Bacteria that grow on medical implants have a siege mentality. They form biofilms, which function rather like castle walls. To undermine these walls, scientists have engineered a bacterium that produces and secretes enzymes that dissolve biofilm structures and kill biofilm bacteria. Once the engineered bacterium is injected near an infection site, it works like a microscopic sapper, breaking down defenses that would fend off antibiotics and elements of the immune system.
The scientists, who are affiliated with the Centre for Genomic Regulation (CRG) and Pulmobiotics, made a sapper out of Mycoplasma pneumoniae. Ordinarily, this bacterium is a human lung pathogen. However, it has attributes that make it a suitable recruit. It has a unique genetic code, which reduces the likelihood of gene transfer, and it lacks a cell wall, which allows it to express proteins that target peptidoglycans of pathogenic bacteria.
To ready M. pneumoniae for combat, the scientists stripped down the bacterium’s genome, removing its ability to cause disease. Then the scientists modified the genome to enhance the bacterium’s ability to secrete expressed factors, which, thanks to additional genome modification, included antibiofilm factors. Altogether, the modifications resulted in a “living medicine.”
The scientists tested their living medicine’s ability to treat Staphylococcus aureus–infected catheters in vitro, ex vivo, and in vivo. According to the scientists, the living medicine eliminated infections in all three scenarios. In addition, injecting the therapy under the skin of mice treated infections in 82% of the treated animals.
Detailed results appeared in the journal Molecular Systems Biology, in a paper titled, “Engineering a genome-reduced bacterium to eliminate Staphylococcus aureus biofilms in vivo.” In this paper, the scientists expressed optimism that living therapeutics could be developed that would eliminate the infections that grown on medical implants such as catheters, pacemakers, and prosthetic joints. These infections are highly resistant to antibiotics and account for 80% of all infections acquired in hospital settings.
“We first determined that removal of the pathogenic factors fully attenuated the chassis strain in vivo,” the article’s authors wrote. “We then designed synthetic promoters and identified an endogenous peptide signal sequence that, when fused to heterologous proteins, promotes efficient secretion. Based on this, we equipped the chassis strain with a genetic platform designed to secrete antibiofilm and bactericidal enzymes, resulting in a strain capable of dissolving Staphylococcus aureus biofilms.”

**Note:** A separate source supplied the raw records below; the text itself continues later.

Organism: Caenorhabditis elegans
Category: Metabolite Pathway / Metabolic
Propagated by homology from SMP0000052

Summary:
The degradation of fatty acids occurs is many ways, but for the most part in most species it occurs mainly through the beta-oxidation cycle. Take mammals for example, in this subset of species we find that beta-oxidation takes place not only in mitochondria, but in peroxisomes as well. In contrast, it tends to be the case that in plants and fungi beta-oxidation is only seen in peroxisomes. The reason the beta-oxidation cycle is found to occur in both mitochondria and peroxisomes in mammals is thought to be that extremely long chain fatty acids will in fact undergo oxidation in both locations, an initial or first oxidation in peroxisomes and second oxidation in the mitochondria. There is however a difference between the oxidation cycle which occurs in both these organelles. Namely, that the oxidation undergone in peroxisomes does not have any coupling to ATP synthesis, unlike the corresponding oxidation which occurs in the mitochondria. We find rather that electrons are passed to molecules of oxygen, which produces hydrogen peroxide. Moreover, there is an enzyme which is found only peroxisomes which ties into this process. It can turn hydrogen peroxide back into water and oxygen and is catalase. To expound further the differences between the oxidation cycle found in the peroxisomes and the mitchondria consider the following three key differences. One, in the peroxisome the beta-oxidation cycle takes as a necessary input a special enzyme called, peroxisomal carnitine acyltransferase, which is needed to move an activated acyl group from outside the peroxisome to inside it. In mitochondrial oxidation similar but different enzymes are used called carnitine acyltransferase I and II. Difference number two is that oxidation in the peroxisome commences with catalysis induced by an enzyme called acyl CoA oxidase. Also, it should be noted that another enzyme called beta-ketothiolase which aids in peroxisomal beta-oxidation has a substrate specificity which differs from that of the mitochondrial beta-ketothiolase. Turning now to how the oxidation cycle function in mitochondria, note that the mitochondrial beta-oxidation pathway is composed of four repeating reactions that take place with each fatty acid molecule. The oxidation of fatty acid chains is a process of progress through repetition. With each turn of the cycle two carbons are removed from the fatty acid chain and the energy of the chemical bonds once housed by the molecule is captured by the reduced energy carriers NADH and FADH2. Acetyl-CoA is created in this 4 step reaction beta-oxidation process and is sent to the TCA cycle. Once inside the TCA cycle, the process of oxidation continues until even the acetyl-CoA is oxidized to CO2. More NADH and FADH2 result.

Proteins:
Protein dif-1 (dif-1, Q20630); Fatty Acid CoA Synthetase family (acs-13, V6CK48); Multidrug resistance protein pgp-1 (pgp-1, Q21349); Choline O-acetyltransferase (cha-1, P32756); Probable peroxisomal membrane protein PEX13 (prx-13, Q19951)

Metabolites:
Acetyl-CoA; Adenosine diphosphate; Adenosine triphosphate; Coenzyme A; Dodecanoic acid; Hexacosanoic acid; Hexacosanoyl-CoA; L-Acetylcarnitine; L-Carnitine; Lauroyl-CoA; Tetracosanoic acid; Tetracosanoyl-CoA; Tetradecanoyl-CoA

Steps:
1. Adenosine triphosphate + Hexacosanoic acid + Coenzyme A => Adenosine diphosphate + Hexacosanoyl-CoA; enzyme: Fatty Acid CoA Synthetase family (acs-13); EC 6.2.1.3; in Cytosol
2. Transport: Hexacosanoyl-CoA [Cytosol] => Hexacosanoyl-CoA [Peroxisome]; transporter: Multidrug resistance protein pgp-1 (pgp-1)
3. Adenosine triphosphate + Tetracosanoic acid + Coenzyme A => Adenosine diphosphate + Tetracosanoyl-CoA; enzyme: Fatty Acid CoA Synthetase family (acs-13); EC 6.2.1.3; in Cytosol
4. Transport: Tetracosanoyl-CoA [Cytosol] => Tetracosanoyl-CoA [Peroxisome]; transporter: Multidrug resistance protein pgp-1 (pgp-1)
5. Transport: Dodecanoic acid [Peroxisome] => Dodecanoic acid [Cytosol]
6. Transport: Dodecanoic acid [Cytosol] => Dodecanoic acid [Mitochondrion]; transporter: Protein dif-1 (dif-1)
7. Coenzyme A + Dodecanoic acid => Lauroyl-CoA + L-Carnitine; enzyme: Choline O-acetyltransferase (cha-1); EC 2.3.1.21; in Cytosol
8. Lauroyl-CoA => Coenzyme A + Dodecanoic acid; enzyme: Choline O-acetyltransferase (cha-1); EC 2.3.1.137; in Peroxisome
9. L-Carnitine + Acetyl-CoA => Coenzyme A + L-Acetylcarnitine; enzyme: Choline O-acetyltransferase (cha-1); EC 2.3.1.7; in Peroxisome
10. Transport: L-Acetylcarnitine [Peroxisome] => L-Acetylcarnitine [Cytosol]; transporter: Peroxisomal membrane protein (prx-13)
11. Transport: L-Acetylcarnitine [Cytosol] => L-Acetylcarnitine [Mitochondrial Matrix]; transporter: Protein dif-1 (dif-1)
12. L-Acetylcarnitine + L-Carnitine => Coenzyme A + Acetyl-CoA; enzyme: Choline O-acetyltransferase (cha-1); EC 2.3.1.7; in Mitochondrion

Linked pathways:
Beta oxidation via Hexacosanoyl-CoA, Lauroyl-CoA, Acetyl-CoA; Beta oxidation via Lauroyl-CoA, Acetyl-CoA; Beta oxidation via Tetracosanoyl-CoA, Acetyl-CoA, Tetradecanoyl-CoA

References:
PMID 9851916, PMID 8158270, PMID 28244369, PMID 1360540, PMID 8096815

Pathway: Beta Oxidation of Very Long Chain Fatty Acids (SMP0087508, PW088527)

The new treatment specifically targets biofilms, colonies of bacterial cells that stick together on a surface. The surfaces of medical implants are ideal growing conditions for biofilms, where they form impenetrable structures that prevent antibiotics or the human immune system from destroying the bacteria embedded within. Biofilm-associated bacteria can be a thousand times more resistant to antibiotics than free-floating bacteria.
S. aureus is one of the most common species of biofilm-associated bacteria. S. aureus infections do not respond to conventional antibiotics, requiring patients to surgically remove any infected medical implants. Alternative therapies include the use of antibodies or enzymes, but these are broad-spectrum treatments that are highly toxic for normal tissues and cells, causing undesired side effects.
The authors of the study hypothesized that introducing living organisms that directly produce enzymes in the local vicinity of biofilms is a safer and cheaper way of treating infections. Bacteria are an ideal vector, as they have small genomes that can be modified using simple genetic manipulation.
The researchers’ immediate goal is to use the modified bacteria to treat biofilms building around breathing tubes, as M. pneumoniae is naturally adapted to the lung.
“Our technology, based on synthetic biology and live biotherapeutics, has been designed to meet all safety and efficacy standards for application in the lung, with respiratory diseases being one of the first targets,” said María Lluch, PhD, co-corresponding author of the study and CSO of Pulmobiotics. “Our next challenge is to address high-scale production and manufacturing, and we expect to start clinical trials in 2023.”
The modified bacteria may also have long-term applications for other diseases. “Bacteria are ideal vehicles for ‘living medicine’ because they can carry any given therapeutic protein to treat the source of a disease,” noted ICREA research professor Luis Serrano, PhD, director of the CRG and co-author of the study. “One of the great benefits of the technology is that once they reach their destination, bacterial vectors offer continuous and localized production of the therapeutic molecule. Like any vehicle, our bacteria can be modified with different payloads that target different diseases, with potentially more applications in the future.”